Gene lists read by software from the paper's tables and supplementary files (Rummagene). Names were converted to human gene symbols, whatever the organism studied; row order is not kept.

Genes (5): CYLD, OTULIN, SENP1, SENP2, YOD1
Column: v1.xml-Table_1-DUB_Ubl_protease

Paper: PMC4820058
Genes (662): MMP2, CSPG5, TSKU, LGALS7, SERPINA1, DNASE1, SDC2, FLT1, TGFB3, SLC19A1, NKG7, PLGLB2, ITGBL1, CALU, DDR1, MMD, ATP2B4, TNC, LAMB2, CHI3L1, CD3G, ICAM5, SLC43A1, BMPR2, ISG15, COL4A1, ADORA2A, PDZD11, PRSS23, FCRLA, ADAM9, TAC3, MGAT4A, HYAL1, AXL, ADA2, SLC29A1, ADAMTSL5, SLC30A3, MICA, NTRK2, EPHB4, PGF, ACVR2B, CREG1, SPINT2, PTPRU, IL17RA, EBI3, CD300C, MET, CTF1, CXCL2, CCL25, VEGFC, CD1D, APOLD1, AHSG, GPNMB, SFTPC, BTN2A1, FBN1, VCAN, FCGBP, SLC33A1, LEFTY2, MST1R, PRSS8, HS3ST3B1, CLCNKA, CACNG4, CD59, COL9A3, FOLR2, RAMP1, RNASE1, BMP5, CORT, CLPTM1, FADS2, PCOLCE, CPE, FGB, AEBP1, ST3GAL4, SLC7A1, ANTXR2, GRM5, APOE, STX1A, P2RX5, FMOD, CD46, XPR1, FXYD1, CFD, PLTP, INHBA, LPL, PCDH8, PLA2R1, CD200, CFHR1, GPR176, GPR137B, FAM3B, LAMA3, SOD3, IGF1R, CHID1, PMEL, BMP2, APP, SLCO2A1, P4HB, BMP4, PILRB, AGER, IL6R, PSEN2, KEL, PTHLH, CD302, VAMP2, OPN3, MMP17, COPA, SCG2, NBL1, FAM3C, C1QC, CRTAP, SLC26A2, TGFBI, CSF1R, PRSS1, BTD, IL24, PLAUR, DCBLD2, MMP15, GDF15, ISLR, LIPC, ADAM12, ACVRL1, CA11, TSPAN4, ABCG1, GATD1, ICAM3, SLC28A1, CCN1, IGFBP5, PON2, GP2, TF, SLC25A17, TNFSF13, ABCC2, CD81, COL9A2, SPINK4, PLA2G12A, SLC5A6, IL1R1, HAMP, CLU, VWA3A, SCARB2, PTPRS, C2, CD99, TACSTD2, NLGN4X, CSPG4, SLC8A1, SLC1A5, APOD, IL11RA, SEMA3F, CD14, PTPRF, CCL19, GYPC, IGLL1, FGF1, IGFBP2, ULBP2, PRR4, ST14, GALNT2, APOC4, CNTNAP1, NEO1, NRG2, ADAMTS2, MXRA5, GRIK3, TRPC1, SLC7A2, KLK3, P2RY1, F8, EPHB3, ADM, SPARC, TNFSF13B, SLPI, WFDC2, CPZ, WNT5B, SELENON, TGFB1, AMACR, CD9, RHCE, TRPV6, UMOD, CXCL1, RYK, STEAP1, SERPINC1, SPINK5, PTPRN, ATRN, FZD6, NRCAM, FLT3LG, UTS2, FOLR1, XYLT1, PGRMC1, VEGFA, MCFD2, QSOX1, ANKH, IGF2R, COL1A2, ROM1, GLA, KLKB1, ACP6, MERTK, CSNK2B, SFRP2, COL15A1, ARSI, PVR, CD44, ANGPT2, EREG, CLDN1, HS6ST1, TEX264, ENPP3, CD47, VEGFB, SLC31A2, MLANA, FN1, ABHD17B, NAXE, HLA-A, CLEC2B, CR1L, GRM3, PCDH1, DAG1, SERPINI1, IL1RN, COL8A1, EGFLAM, F2R, TBXA2R, LAMP1, AQP1, LAMA5, TIMP3, CCL16, VTN, COL18A1, EPOR, GPR19, FNDC1, SLC6A8, FGA, KNG1, IL1RAP, FCGR3A, THBS3, SLC30A5, GABRB3, MUC5B, CLEC3B, SAMD1, IL23A, ENTPD6, CD48, APOA1, HTR6, PROS1, ADAMTS17, ADAMTS3, IGSF1, C4BPA, ABCA4, PTPRD, ADAMTS6, SYNGR3, APH1A, TNFRSF1B, LILRB3, CMKLR2, MME, RETNLB, WNT11, ERBB3, SLC16A3, MAN2B2, PLAU, ACHE, FXYD3, AGTR1, AFP, DEAF1, NRG1, IL6, QSOX2, NOTUM, BMP8A, MMP11, LGALS3BP, TNFRSF25, MUC12, COL4A5, RNASET2, ST3GAL3, GABBR1, P2RX7, FOLR3, COL6A3, CHADL, LNPEP, ACVR2A, F13A1, KLK13, MMP19, GPRC5A, HYAL3, SERPING1, NXPH3, TIMP1, ST3GAL5, MR1, EFNB2, PSEN1, BST2, SLIT2, IL2RG, PTGER3, TM4SF1, CXCL16, NDP, KLRK1, IL4R, C1RL, COL14A1, LGR5, BGN, CFHR3, SLC31A1, CTSD, CBLN3, ANGPT1, CNR1, GABRD, MATN2, CSF3R, ANGPTL4, SLC4A3, NID1, HSPG2, CCDC80, AGRN, GP9, CXCR4, EVI2B, AGR2, EFEMP1, CD22, SLC16A5, SGCE, CHL1, CRISP2, LIFR, IFNGR2, ITIH4, ADAM8, TNFSF10, EXTL2, HTR3A, DRD2, ATP2B1, SLC40A1, TFF3, CPXM2, CTSB, CEACAM1, SGCB, ADRA2B, STIM1, C4A, RELN, CTSL, SLC11A2, CD8B, SLC1A4, PRL, B2M, BCAP31, ANGPTL1, FCER1G, TIMP2, AQP4, ENOX2, INHBB, KTN1, IL33R, CPN2, TRPM1, TYROBP, PAPPA, PROCR, MUC15, HBEGF, BFAR, PRRG1, PROM1, P2RX4, CLCN5, NPC1, PTK7, IL15RA, HCRTR1, SMPDL3A, ANXA2, SLC6A15, NENF, SLC35A1, PXDN, TFF1, CPA4, BMP6, SLC7A7, GPLD1, NCSTN, TNXB, VWA8, ST3GAL2, NHLRC3, SERPINF2, FAM3A, SERPINE2, DSCAM, TSPAN15, GRIN2C, ST6GAL1, IGF2, SRGN, TRPV2, TPBG, CFI, ICAM4, ERFE, COCH, GABRE, TGFBR3, DEFB1, SYPL1, LAMB1, GJA1, SLC23A2, TGFB2, GABRB1, ABCC3, MUC13, MAP2K2, CD36, ROR2, LTBP3, IGF1, COL4A2, RBP3, SLC25A5, LTBP4, LOX, ICAM2, HGF, GPR17, NUCB2, SLC7A8, PTPRC, SLC24A1, CD163, SLC12A2, RHD, ECEL1, GALNT1, GKN2, REN, CST6, APCS, SLC22A3, SDF2, MFAP1, POMC, RHBG, PLAT, CNGA1, GRN, CNPY4, REG4, GDF11, COL6A2, RHAG, FBLN2, PSENEN, ENTPD1, SEMA3A, MFAP5, FAM3D, CALR, CAV2, HTR2A, LCN2, LIPH, SYNGR1, TIE1, IFI30, DNAJC10, RNASE6, SEMA3D, KCNK3, CPA1, VASH1, BCHE, GRIN2A, SDC1, LTBP1, RNPEP, IL32, BLTP2, SLMAP, CKLF, GPA33, FAM20B, EFNB1, PPT1, CYB561, RXYLT1, HAPLN1, TM2D1, SDC4, CRISP3, LGALS9, PRG2, LAD1, PAPPA2, C7, SLC20A1, ADAMTSL4, SLC12A4, CNPY3, SLC2A8, AQP5, GDF10, EMILIN1, PODN, APOM, ACVR1B, ADCY7, C1QTNF6, PRRG2, TM9SF2, CCL15, ECM2, B4GALT1, ADORA2B, LAPTM5, EDNRB, HAPLN4, TCN2, PRLR, SLC6A1, ABCC5, GAS6, SPOCK2, COL11A2, SLC12A7, NPC2, STC2, COL3A1, ASGR1, SVEP1, COL17A1, DEGS1, KDR, FGFR1, FGFR2, IFNAR1, ATP7B, STOM, IRAG2, CXCL12, ERAP1, IGFL3, LIPG, CD58, CD40, GGH, FGFBP1, NPFF, ECM1, ITIH1, PLXNB1, TFR2, PLA2G2A, SEMG2, CD37, TRH, IL6ST, APOC1, CTSS, ACP3, TCN1, SLC25A4, LDLR, SORL1, CRH, ALB, SELENOP, TFRC, IL7R, PLAC1, DLL1, GLIPR1, LRP8, GPC1, FSTL5, FGF2, HFE, COL7A1, STRC, PTN, CLEC1B, GSN, TWSG1, SFTPD, EBP, SPARCL1, RSPRY1
Column: E11-03-0239_mc-E11-03-0239-s04.xls-ER_cargo-Gene
Caption: [Supplemental Materials]
Paper: PMC8181206 (part 1 of 2)
Gene lists read by software from the paper's tables and supplementary files (Rummagene). Names were converted to human gene symbols, whatever the organism studied; row order is not kept.

Column: CTM2-11-e422-s005.xlsx-Sheet1-Table_S3_List_of_genes_that_are_differentially_expressed_in_imyeloid_cell_sub-clusters_related_to_Figure_4
Caption: and by comparing with reference cells via SingleR2 (Figures 6A and 7A,B and Table **S3**)  Supporting information  Click here for additional data file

┄┄┄┄┄┄┄┄┄┄┄┄┄┄┄┄┄┄┄┄

Output the material above exactly, but only from the line that carries "Column: E11-03-0239_mc-E11-03-0239-s04.xls-ER_cargo-Gene" through the line that carries "Paper: PMC8181206 (part 1 of 2)".

Column: E11-03-0239_mc-E11-03-0239-s04.xls-ER_cargo-Gene
Caption: [Supplemental Materials]
Paper: PMC8181206 (part 1 of 2)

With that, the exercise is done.